(Items from a dataset)
_ _ _ _
Column: NIHMS339341-supplement-4.xls-bortezomib_upreg-Unnamed_3
Genes (646): FXYD3, MINPP1, SPOCK3, ZC2HC1A, PTGS1, ERMAP, ARB2A, P4HA1, DEGS2, GLCCI1, SGK1, ELMOD2, PROS1, CEP290, BEX2, COL4A5, TRAPPC6B, LCN2, BATF2, ERLEC1, SELENOP, STN1, STAU2, CYP2U1, BFSP1, CD55, SLC10A5, GPR137C, SH3D19, NMRK1, TMEM87B, SCP2, IDI2, MXD4, CD47, TCTN1, ZFYVE28, PABIR3, CLK1, RUNX1, SCOC, SERPING1, SLC2A12, REEP3, CREBL2, FBXL5, CCDC112, FBXL17, DNAAF4, LURAP1L, TRPT1, MYOM3, TMEM182, ZNF436, LRMDA, ACSS2, PLEKHB1, FIBCD1, ST7, SUSD2, BACE1, PWWP3B, ZNF83, ARRDC4, RBM41, TFPI, EDA, DIAPH2, ABCC3, SATB2, KLRC3, NGEF, JHY, LRAT, WDR44, UBE2Q2, ORAI3, IGIP, IRF9, ZFP2, SLC44A5, PLEKHA5, RHOT1, RORC, INPP1, CA13, ARHGEF28, ST6GALNAC2, GRB10, APOBEC3G, BBOF1, TTLL1, RB1CC1, PRF1, STEAP2, SHANK2, MC1R, NKAPD1, OSTM1, PSPN, SLC22A15, PAQR8, RUNDC3B, FAM221A, SNTB1, GALNT9, NAV3, CASD1, LOXL4, PDK1, GALNT3, BACH1, N4BP2L2, SH3BGRL, MATN2, TTC13, FYN, ARHGEF3, PLLP, SLC27A6, PARP9, YPEL2, ADPRM, ARAP2, ABCA3, ZNF302, SLC1A1, H2BC5, MTRES1, DNAI3, LYSMD2, ITGAX, WASF1, CSNK1G3, DPH3, FGFR1OP2, HLA-DPA1, KLRC4, SLFN5, XK, ZC4H2, BCL6, ABCA5, TGFA, FOLR1, GCOM1, CNTN1, NT5C3A, PCMTD1, KDM7A, ACYP2, ENPP5, ELAPOR2, RBM24, TTC39C, PLCB1, CASP4, PDK4, ELOVL7, CAB39L, TRHDE, REPS2, HMGN5, COL13A1, ZMYM5, ZMAT3, DMGDH, ZFAND1, MTIF3, SCRN3, FAM241A, SERPINF1, ICA1, CAST, GPR137B, NIPAL2, SNX16, ZNF644, MIER1, RIGI, PLSCR4, GSN, FEZ2, SUGCT, CD46, OTUD1, SMIM8, SLC43A1, ZNF268, CYS1, SMIM19, ERO1B, ARSD, USP46, FAM110C, IFRD1, DMAC2L, PTPDC1, SLC1A4, PARP8, TNFSF18, STIM2, AFTPH, MYH15, OPTN, UGGT2, SPX, PADI3, ALDH5A1, F8, CDKN2B, DGAT2, SLC44A3, BEST1, TSC22D3, FUT8, BMPR2, ZCWPW2, TNIK, PCBP3, PNPLA8, ADD3, BMERB1, NAALADL2, GCH1, PREPL, KCNQ1, ZBTB1, TESMIN, KDM5B, LARP1B, B4GALT6, C1RL, SYT1, VWA5A, DDIT4L, PGAM2, MFAP3L, ANKRD46, LAMC2, ZNF226, MSL3, NHLRC3, SMPDL3B, EGR2, TTC33, HLA-DOA, RET, DLX4, DYNC2LI1, SERPINA5, SLPI, CCPG1, MISO1, DPYD, POGLUT1, VGLL4, SERPINE1, ULBP1, ZNF16, EBI3, LAMP3, ACR, DNAJB9, SUMF1, SCG2, KLRC2, IRF2, CALCRL, MOSMO, KIAA0040, ARID4A, CDK17, TRIM4, CCDC191, KLHDC7B, KLF11, TEX9, WWC3, IFT74, FGF18, GGPS1, DNER, PANK1, KLRK1, HSPBAP1, JCAD, EPM2A, MORN5, TRIM23, SKAP1, TMEM254, DUSP6, PCCA, ZNF322, CTSO, TIPARP, APH1B, MEF2A, BIVM, ACTA2, SPATA7, PLEKHA4, ARMCX3, MXI1, NUP62CL, CRBN, UBL3, SHC2, GJB4, CD58, CYP4V2, SH3YL1, AKAP7, NPNT, STOX1, WDR72, HGSNAT, UBE2W, ASNS, FHIT, DHRS12, KLHL24, VSNL1, CCDC91, DOCK3, KLK6, AMN1, TMEM17, EBF4, CD74, CEP112, GARNL3, PML, CLGN, ATP7A, RRAGB, H2AC6, RWDD2A, AK9, UST, TRPC1, MLF1, TCP11L2, KAT2B, SWT1, MGAT4A, BKGD, WDSUB1, BEND6, C1orf54, RBKS, YPEL3, TRIQK, INPP5D, FAM161B, CDK19, FCGRT, WWOX, CFAP92, LVRN, EHBP1, LMBRD1, IDUA, TC2N, LGALS2, PIGN, ARFIP1, IFIT2, GSDMB, IMMP2L, ZNF211, BEX4, REEP2, SMARCA2, DEPDC4, SGPP2, CRYBG3, GSDME, TMEM67, F10, KLF14, DNAAF11, SEPTIN6, LEMD1, ARL4A, LYRM9, ENSA, SMIM14, DGLUCY, HLA-DRA, MSRA, HLA-DRB1, PPP1R3F, PDLIM5, MBD5, NTNG2, PTGER1, METTL25, IKBIP, APOD, HLF, LIG4, SPTSSB, EGR3, CLVS1, SLC15A1, FAAH2, SAMTOR, VPS54, XYLT1, LPXN, ABLIM2, TOX2, COL17A1, PPARA, CAMK2D, HBEGF, RCOR3, TLE6, SEMA3C, TBC1D19, LIPH, SPARC, ZNF350, ARFGAP3, SGMS2, E2F5, ZNF641, L1CAM, BCLAF3, CCDC146, GEM, MANEA, LRIF1, SYNPO, PNRC1, TPPP3, PLD1, SENP7, TSPAN31, TBCEL, TMC4, TMOD1, NT5E, QRFP, SMPDL3A, SAMD3, CPQ, SOWAHB, ETV1, ATG4A, PAQR5, ARSG, EXD3, CREBRF, PDE2A, EXOC1, KLK10, SPATC1L, TMEM61, TLCD4, TNFAIP8, FGF19, LYRM1, ATOSA, PTGDS, CYBRD1, TP53INP1, FCHO2, FAS, KLRC1, PKIB, FGF9, TMEM41B, SLC2A13, MMD, ZNF654, BCAS3, RNF182, MIMS2, TSPAN1, OVGP1, CLIP4, ANKRD29, TNFRSF10C, CIRSR, H3C6, ZNF473, SLCO1B3, MIA2, TICAM2, KNG1, KIZ, ACSM3, PHF20L1, SERPINB8, NEBL, SOS2, TMEM132B, NMI, CDKL3, RNF14, PDCD4, NIBAN1, NFIB, MCF2L, NIPSNAP3A, SPRY1, LZTFL1, BST2, TCAIM, CCDC68, ILDR1, SERPINA3, CSGALNACT2, TMLHE, CD22, TMIE, OGDHL, TMEM200A, NRP1, SIRT4, GDPD1, SMARCA1, CR2, GNG13, THSD4, RAB37, EDEM3, KLK5, C9orf85, VPREB3, YPEL5, VAMP5, VAMP4, COG5, CD109, GPRASP2, MAT1A, MBLAC2, GPR153, CRACDL, C7orf25, TCN1, GKAP1, ZMYND11, VPS8, CORO2B, JAK2, RWDD3, PDLIM3, KRCC1, ZNF280D, APOBEC3H, MOSPD2, RAD17, KLF9, DES, TMEM106B, NBEA, NAPB, SLC41A2, RRM2B, ARL15, RGS6, SH3BGR, LEPR, IL20RB, PLAU, GPM6A, SYNE2, CCDC126, CD59, FBXO32, MAML3, ETFRF1, GLDN, ABCA1, ABCG1, CLTRN, PSORS1C1, COXFA4L2, FAM149A, NR4A2, GLRX, MERTK, BHLHE41, OLFM2, DEPTOR, NCOA7, ABHD13, ACE, PPP1R21, ZDHHC21, PADI2, CTBS, BANK1, VEGFA, PSTK, DEPP1, ZNF837, MAP3K5, KLK7, FBXO25, MXD1, PPM1A, AP1S2, PDGFC, CHAC1, MICAL2, H1-2, PRPH, PLAC1, TMEM117, LAT2, RNF128, TBC1D8B, SATB1, KLK13, FHL1, ACBD4, AHCYL2, ANTXR2, ZNF181, TMEM266, EPB41L5, RETREG1, PRRG1, WARS2, CTHRC1, CCDC92, CPNE8, ANKRD12, ARHGEF6, DTX3L, LTK, ING4, ZNF804A, DNAJC12, SESN2, PCMTD2, CHSY3, TRAPPC6A, KNDC1, ADSS1
Paper: PMC11078946
Source: Rummagene, which extracts columns of genes from supplementary tables. Genes are given as human symbols even where the study used another organism, and not in the table's order.

Column: 41467_2024_48205_MOESM6_ESM.xlsx-Peak_area_LFQ-Unnamed_2
Genes (1358): AIMP1 CDK5 SPATS2 POLDIP3 ABCF1 CUL3 NEURL4 TAP1 DNAJA1 CUL1 RPS6KA4 S100A4 MRPS22 LARP4B MET PSMD4 UGDH NIBAN2 NEK6 EPS15 AXL DNAJB2 VPS51 OGA RPL17 EDF1 RPL15 AP2M1 PRPF19 MRPL38 ORC5 GSTM3 CCAR2 NUP93 HSPA5 ADK PHLDA2 HBS1L GNG12 ABCF2 GMPS PKP3 ANKIB1 EPHA2 RAD50 ATP5MG GAR1 NUFIP2 PJA2 RPL35 TAX1BP1 SPAG5 BAG1 AMFR PRKCI ACAA2 GFPT1 RPN2 GRPEL1 ANAPC5 PSMA1 ARL3 PGAM5 NSUN2 SLC27A4 NSFL1C PNP NUP160 TUFM CPLANE1 ARL2 DSP RPL13A IFT122 GIT1 RPL23 SYNCRIP GSK3B AIFM1 USP7 RUVBL2 MRPS18B SMARCC2 COPG1 OXSR1 GIT2 PDCD10 LARP4 TRIM28 CSTF2T PSMB3 AURKB IGF2BP2 MAP2K3 SPTLC1 RPS6KA1 PAICS SEPTIN6 HNRNPR HAUS8 EGFR KIF18B PDCD2L RPS12 RPS2 SSR1 NCAPH RPL9 SLC3A2 NUDC IARS1 BTBD10 RHOA BCAP31 PDIA6 CUL2 CAPZB NOP2 DNAJB4 BSG EIF2B3 EZR CLPX KIF1C TRIM25 MZT1 PSMA3 ATP6V0D1 NUP62 IMPDH1 BYSL MAP3K2 DIMT1 RAN RMND5A SEC24C AK6 ECH1 RFC3 PPP2CA GRB2 ACTN4 TRIM29 MED29 PSMC1 DDX5 HLA-B DAP3 CFL1 HNRNPK BIRC6 AFG2A IMPA2 RPL36 VPS37B BRAP PPP1CB RAP1B ABCE1 EIF3B BAG2 LDHA PSME3 SNRNP40 GET3 UBXN1 ANAPC7 IGF2BP3 RCN2 HECTD3 RAB42 MRPL53 PRMT1 PPP2R1B HAT1 ACAT1 PSMB6 LAS1L RNH1 PLEC KNSTRN POLR2H UBE2O UBXN7 FBXO6 ATP5F1D LARS1 FAF1 RING1 PMF1 THADA RNF20 DERA MFF SEL1L OAS3 COPS6 SRSF1 COPE RPN1 HSPA2 PSMD8 AHNAK USP15 ATP1B3 GALE MAP3K6 ZC3HAV1 NAP1L1 RBM25 GCLM NUP107 PSMD10 MRPS26 COXFA4 TOM1 CAP1 TIMM50 PSMD11 WWP2 MYO1E ELP3 SF3B2 GIGYF2 RPL7A MCM6 EIF6 MAGEA1 SDCBP NUP155 VDAC2 MRPS27 SEPTIN11 SNRNP200 FSCN1 EIF3D HNRNPH1 SMARCB1 ARMC8 ABCD3 RPL18 KHSRP APOL2 ATXN2L ARMC5 GNE ECI2 ATP5MF HGH1 RTRAF PFDN6 IFT56 WDR77 SNRPE ATP6V1B2 BAG5 PDCD6 SRP14 GPS1 RNF149 MYO10 PGK1 TNKS CDK5RAP2 DHX9 PTBP1 TAP2 PMS2 MRPS16 BABAM1 EIF4G1 BCAS2 IRS2 SHCBP1 CAMK2G RICTOR RFC5 PRKAG1 YME1L1 RPS16 ARMC6 COPS8 COASY PCNA SMARCC1 FLOT1 ANKRD17 MAP7 PABPC4 RAB32 MAPK1 PHB1 ZWINT MLF2 DYNC1LI2 APRT NCBP2 CLTB GART HSPA4L CDK9 LARP1 RPL35A DDI2 HEATR1 OSMR KIF22 TARS1 NAP1L4 CHTOP CLIC1 UBB RACK1 XRCC6 ERLIN1 DDX23 ACBD5 HNRNPM HERC1 HADHB SMG9 HAUS7 EIF4E2 TAGLN2 DDX18 S100A8 PWP1 ATXN3 RPL38 TRIM27 PLD3 QRICH1 MTCH2 TNFAIP1 ATG101 JAK2 PSMD14 TTK DDX21 RAB14 SPTAN1 EIF5A PLPP3 TRMT112 SRPRA SNX2 KLC1 VCL NEDD4L ACSL4 TNK1 SNRPA SHARPIN CCT3 NEK9 ALDH3B1 SLC7A5 RPL21 PDE12 SF3B3 CDC5L CMIP RFC4 SAR1B LRPPRC ABCD1 PBK SLC25A3 ACTR2 CETN2 RPS9 SF3A1 KHDRBS1 RBBP7 SKP1 KPNB1 FTH1 EIF3M SEC16A CDC123 RPS6 MATR3 MTHFD1 CMPK1 UBE3A MAP2K7 FARSA EIF2AK4 DSN1 FBXO7 IPO7 NAPRT TRIM47 SF1 SPC25 KIF11 WARS1 RABGEF1 RANBP9 U2AF2 YBX1 RPL10 PCBP1 EIF2AK2 HSBP1 PARP14 IMMT CLINT1 FUBP3 MYH9 SLC39A14 TUBB3 G6PD FAR1 CFAP36 MYG1 CDC42EP1 DRG2 MAGED2 NIFK CSE1L EXOSC2 IGBP1 TXNL1 OSBPL10 MRPL39 CD44 SKIC3 RPL13 RPL34 PTGES3 CISD1 RRAS2 SSBP1 EEF1B2 HSP90AA1 RPLP2 DNAJB1 PMS1 DNAJB12 ARHGEF7 PSMD3 MYOF HNRNPA2B1 PPP1CA RPL24 CUL4B ATP5F1A HUWE1 ASS1 UBE4B COPS5 ALDOA LMNB1 UBE2G2 RIC8A RBMS1 RPS3A SAR1A CAVIN1 ILK TCERG1 VPS4A EEF1E1 STXBP4 MYLK LRRC59 ATP2A2 PSMB8 TRIP13 LIMS1 ACOT9 ANXA3 RBMS2 NRBP1 RPS11 CTPS1 GTPBP4 FXR2 XIAP ATAD3B RPS3 BUB3 PRPF6 NBR1 KIFC1 STK39 PARP12 LETMD1 BAG6 HNRNPUL1 TTC27 XPO1 MCM7 NUP133 DDA1 AAMP PPIA SEC61B KLHL13 CHCHD3 AARS1 SSB SNRPD2 RHOF SAMHD1 FKBP8 RPL6 RLIM MAT2A CDK4 CASP8 RBPMS SMC3 MRPS7 HNRNPH3 GNL3 SPTLC2 MLH1 UBR5 CLTC MRPL22 GRWD1 BRAT1 TECR YWHAH RRBP1 DRG1 PSMA2 COPB1 SF3B4 YTHDC2 TPM4 CHORDC1 CNOT7 MRPL40 ASNS CAPZA1 TSEN54 RPS25 CAPNS1 RPL7 SDF2L1 ATP5PD CENPE TRAF7 COPS4 CNP ATAD1 DNA2 RPL10A SMC2 PTGES2 EEF2 RAB5A DDX20 EXOSC9 DDX1 PARP4 RAB30 STK4 ERH MYL6 UBQLN1 RPS15 ANXA5 HNRNPA3 EIF3E RANBP1 GTF2I ELOB CLU RPL27A UQCRQ ITGB1 OGT TOM1L1 NAE1 PEX1 ACACA RPS19 DHFR RPS28 FHL2 EHD2 ADSS2 AP1M1 HSPA1L EIF4B DCAF8 ZFAND5 OXA1L SUB1 ZER1 TUBGCP5 TUBA4A NSF JAK1 UBE2C RANBP10 TXN EHD4 GPN1 RUVBL1 COPS3 RPS4X SEC13 PSMD1 PTPRF ZC3H7B WDR62 COPB2 HPS6 OBI1 ACP1 DEPDC7 DTYMK RPS5 LGALS1 HSPA8 AAAS NUP37 BABAM2 SETX NUF2 GOLGA2 SERPINB6 FNBP1L STUB1 MISP PSMD13 CCT4 GNL3L PARD6G NPM1 TRA2B FASN RHEB TFRC RHPN2 ASCC3 PKM ALDH16A1 DMD DNAJB11 ERCC6L TRIP6 MSH6 BAG4 HNRNPDL ZNRD2 KTN1 DAZAP1 CS PRKDC DDB1 NONO RPL23A HSPH1 SF3B6 H1-5 PSMB9 DNAAF5 SEC31A CYP51A1 PSMB4 MYO15B SPRTN CD2BP2 ARHGDIA CCT2 PSMD7 RTCB OTUD5 ATP5F1C PHB2 ARCN1 UBAC1 HDLBP TUBA1B UFD1 CDC16 TTF2 RPL4 NUCLEOLIN RPS8 SEH1L DNAJA2 VCP ANAPC1 RPS27 APEH MRE11 CHLSN TYMS RAB18 CDC42 RAD18 GCN1 RAB12 YWHAG S100A11 KIF21A MYO19 UBE2L3 HKDC1 PLEKHG4 HLA-C SRPK1 PRKAR1A RPS24 PSMD12 MRM2 QPCTL SNU13 CNOT10 LGALS3 H1-2 PPP6C AKR1C3 AFG2B PSMD9 MCMBP CINP DDX24 SPART GNAS B2M FLNA DHX30 PA2G4 SAP30BP ABCF3 MCM5 XRCC5 UBAC2 ARF5 IFNGR1 CPT1A TRAPPC4 RIPK2 KLHDC10 CDKN2A WRNIP1 AURKA FOLR1 DNAJA3 SMARCE1 RARS1 DPM1 UBE2T PSMD2 ADAR RPL12 RPL28 HTRA2 MMS19 ALYREF PIK3R4 YPEL5 CUL4A HSPA9 BAG3 RNF5 KIF4A TELO2 MFN2 KLHDC2 ARMCX3 CSNK1A1 POP1 TOMM40 ADRM1 PFKP NME1 TRAFD1 RPL3 MRPS23 RPS23 RAB8A RPS6KA5 GTF3C4 TRIM33 POLR2D PFN1 POLA1 FAM120A PRDX1 RNF126 SLC27A2 DSTN MIS12 MCM3 MYO1C TNFRSF10B TSEN34 SMN1 RPA2 HSPBP1 HNRNPD MTA2 HMGCS1 ZFR ADAM9 RPP30 CD55 POLR2C RPS15A RAB13 EIF3K CPS1 EEF1G NFKB2 AIFM2 ZYG11B SNRPC BTBD2 SEPTIN7 NDC80 CDC37 NAT10 ATP5PO PSMC3 HDAC1 SFPQ BUB1B UPF1 GSTP1 DCAF7 TBL1XR1 SND1 STOM GET4 TKT NCAPG2 PRPF8 DCD FBXO30 BUB1 GORASP2 KPNA2 KRT18 GNA13 MKLN1 HAX1 PSMC6 PUF60 PPP1R13L SNX3 GEMIN5 HSPB1 ARAF IQGAP3 ANXA1 AUP1 SNRPA1 EMD CALR ESYT1 MRPL54 FUBP1 DHX36 TXLNA AGK RAD23A GNAI3 MRPL45 NUP85 EIF3H ARF6 SEPTIN9 NSL1 RCN1 TMEM33 RSU1 EWSR1 FKBP4 CAND1 CCT5 TK1 P4HB RAB43 LLGL2 STK26 CSK HGS MDN1 ARMC7 RPSA TBCD IRAK1 URGCP TUBB6 PDCD6IP SLC25A10 ATP1B1 BTF3 BCAR1 SF3A2 HENMT1 HADHA CDC27 TRIP12 EIF2S1 UBA1 CHP1 IKBKB UBQLN2 PCMT1 HNRNPF RPAP3 KCTD10 HNRNPAB VARS1 FDPS KCTD3 PSMA5 PODXL MAP3K21 RABEP2 PPP4C RPS21 MOV10 TRAF2 YBX3 KEAP1 RPS13 DDX28 PSMD6 AMBRA1 H4C1 FBXW5 CARMIL1 EPS8 RPL31 GEMIN6 KLHL12 HERC2 DCAF1 CSRP1 RBBP4 BRCC3 ELAVL1 CCDC88A RAF1 CSDE1 C1QBP SLC25A5 PSMB2 SDHA TFCP2 ELP1 MASTL ATP5PB MRPL12 PSMB1 SMC1A STRBP PDIA3 ZFYVE16 ASB9 EEF1A2 KARS1 CHTF18 WDR26 SQSTM1 TUBGCP3 HAUS1 CEP250 RFC1 PPP6R1 IKBKG RO60 MRPS17 USP11 RPS20 TPI1 NCAPD2 DHX15 PSMA6 KIF23 TOP2A CCT8 CD59 ERBB2 S100A6 HSD17B10 RALY YWHAE ACAN HNRNPU ROCK2 TUBB ARPC3 WDR81 EIF3G INF2 EEF1D FNBP1 NPRL3 SGTA ELOC TNIP1 BCL10 YTHDF2 POLR2L POLR2B PFAS KIF2C RAB29 RPL22 TBC1D15 ABHD10 TRAF4 PRDX6 GAPDH RNF115 TCP11L1 NME2 UBAP2L RPS6KB2 PSMC2 USP25 COPZ1 G3BP2 PAM16 RPS18 FAF2 TYK2 GNB1 MRPL11 U2AF1 CLP1 GRIPAP1 CDK1 ACSL3 INPPL1 RBM14 HAUS6 RAP2C EFTUD2 DHCR24 TJP2 POLR1B RPL32 CALCOCO2 UNC45A PCBP2 MSN ESRP2 EIF2S2 CYC1 UQCRH STAT3 MLST8 RPS7 MRPS28 MAP2K4 NIPSNAP2 EIF3A RHOT2 SRP68 MAP4 HNRNPC PSMB7 ERCC2 PLAA SURF4 ACTL6A ACLY PSMA7 VASP HSPA4 STIP1 AP5B1 SHKBP1 ARL8B KDM1A MYO1B ATAD3A POLR1C S100A9 CACYBP EBNA1BP2 PSMC5 UCK2 HSP90B1 YWHAB MAPRE2 RAD23B FXR1 PRDX4 NUB1 PSMB5 USP5 AIMP2 KCTD9 PDE4D SFXN1 MCM4 HSPB8 RPS17 PFKM DDX17 EPRS1 IPO4 HSP90AB1 PDXDC1 RAB10 YWHAZ LTBR FBXO9 GALK1 CLTA TOLLIP VPS28 PPP2R1A BASP1 DTX3L LSS EIF3L TNKS2 PCID2 IQGAP1 SEC22B PMVK DYNC1LI1 EPS15L1 WDR5 MAEA PSMC4 EIF4A3 GTF2H1 LMNA FLII ACTR3 RUFY1 PRDX5 AHNAK2 PELO EPB41L2 HSPD1 NDUFA9 RPA1 POLR2E NOTCH1 RNMT NR3C1 RBM39 RPL8 TNS3 SERPINH1 RRM1 RELA SNX1 ATXN10 EIF3F TOP1 FMR1 CIAO1 CKB HACL2 RPL14 RPS14 EIF3I EPPK1 HSPE1 MIF CCT7 STK38 SFXN3 MRPS9 SRSF7 ARPC4 CIAO2B PRMT5 PSAT1 PHGDH SNRPD1 GID8 COG7 NTPCR SLC25A1 MRPL49 STRAP ESPL1 FPGS COPS2 OS9 DYNC1H1 PPIB SRPRB SKIC8 RABEP1 GTF3C5 TCP1 TMPO PDE8B TFB2M NACA RAB9A ACTR1A NDUFS3 COL6A1 RIOK3 TRAF6 FEM1B SNRPD3 DNAJC7 COPS7B COX7A2 RANGAP1 LSM12 SRSF9 G3BP1 FUS DNAJA4 SPC24 SRSF3 GNB2 GID4 ILF2 TSR1 ARF4 RNF114 RHOG PRMT3 TRIM16 KLHL11 CTNND1 MCM2 RPL30 TSG101 NPLOC4 HERC4 UQCRC2 ENO1 CRBN NUP188 NDUFA10 POLR2A SRI VPS26A SKIC2 WDR6 GOLGA4 UBL4A SEPTIN10 KNL1 SMC4 HECTD1 PRIM2 BIRC2 NOB1 SBDS POLR2G ARAP3 ATP5F1B RBM22 MDH2 TENT4B CBX3 PLAAT3 COPA PAPSS2 RCOR1 PAAF1 GEMIN4 SFN DARS1 PRKAR2A TARDBP RPL19 MVP TUBB4B EPS8L2 UCHL5 KCMF1 COPS7A MRPL43 VDAC1 FBXO11 HLA-A MAP2K2 VPS4B SLC25A13 RPL11 MAT2B CAD KIF5B PEBP1 CCDC22 LDHB PLK1 ATP6V1A RIN1 MALT1 AAR2 HNRNPA0 WNK1 YWHAQ HPS5 RPL27 RPL5 PPA1 TRAPPC3 NEDD8 PRRC2C PSMD5 CELF1 MRPS34 AHCY LGALS3BP UBR2 ZNHIT2 CCT6A RFC2 CEP170 RNF25 NUP214 TRIM32 CLUH LAMTOR1 TDRD1 SERBP1 PEG10 LSM14A UBQLN4 SRP9 IGF2BP1 RAB7A TMED10 UBR4 CHUK RPS6KA3 ATP6V1G1 PFDN2 LANCL1 LASP1 MTR CAPRIN1 HCFC1 HNRNPL IMPDH2 TMOD3 NUBP2 OGFR NCAPG VIM ILF3 USP13 DUT PSMA4 ERLIN2 EXOSC10 RPL18A MSH2 ALDH3A2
_ _ _ _
Give the exact lines, and only those, from the line containing "Source: Rummagene, which" through the line containing "Column: 41467_2024_48205_MOESM6_ESM.xlsx-Peak_area_LFQ-Unnamed_2" in the entries above.

Source: Rummagene, which extracts columns of genes from supplementary tables. Genes are given as human symbols even where the study used another organism, and not in the table's order.

Column: 41467_2024_48205_MOESM6_ESM.xlsx-Peak_area_LFQ-Unnamed_2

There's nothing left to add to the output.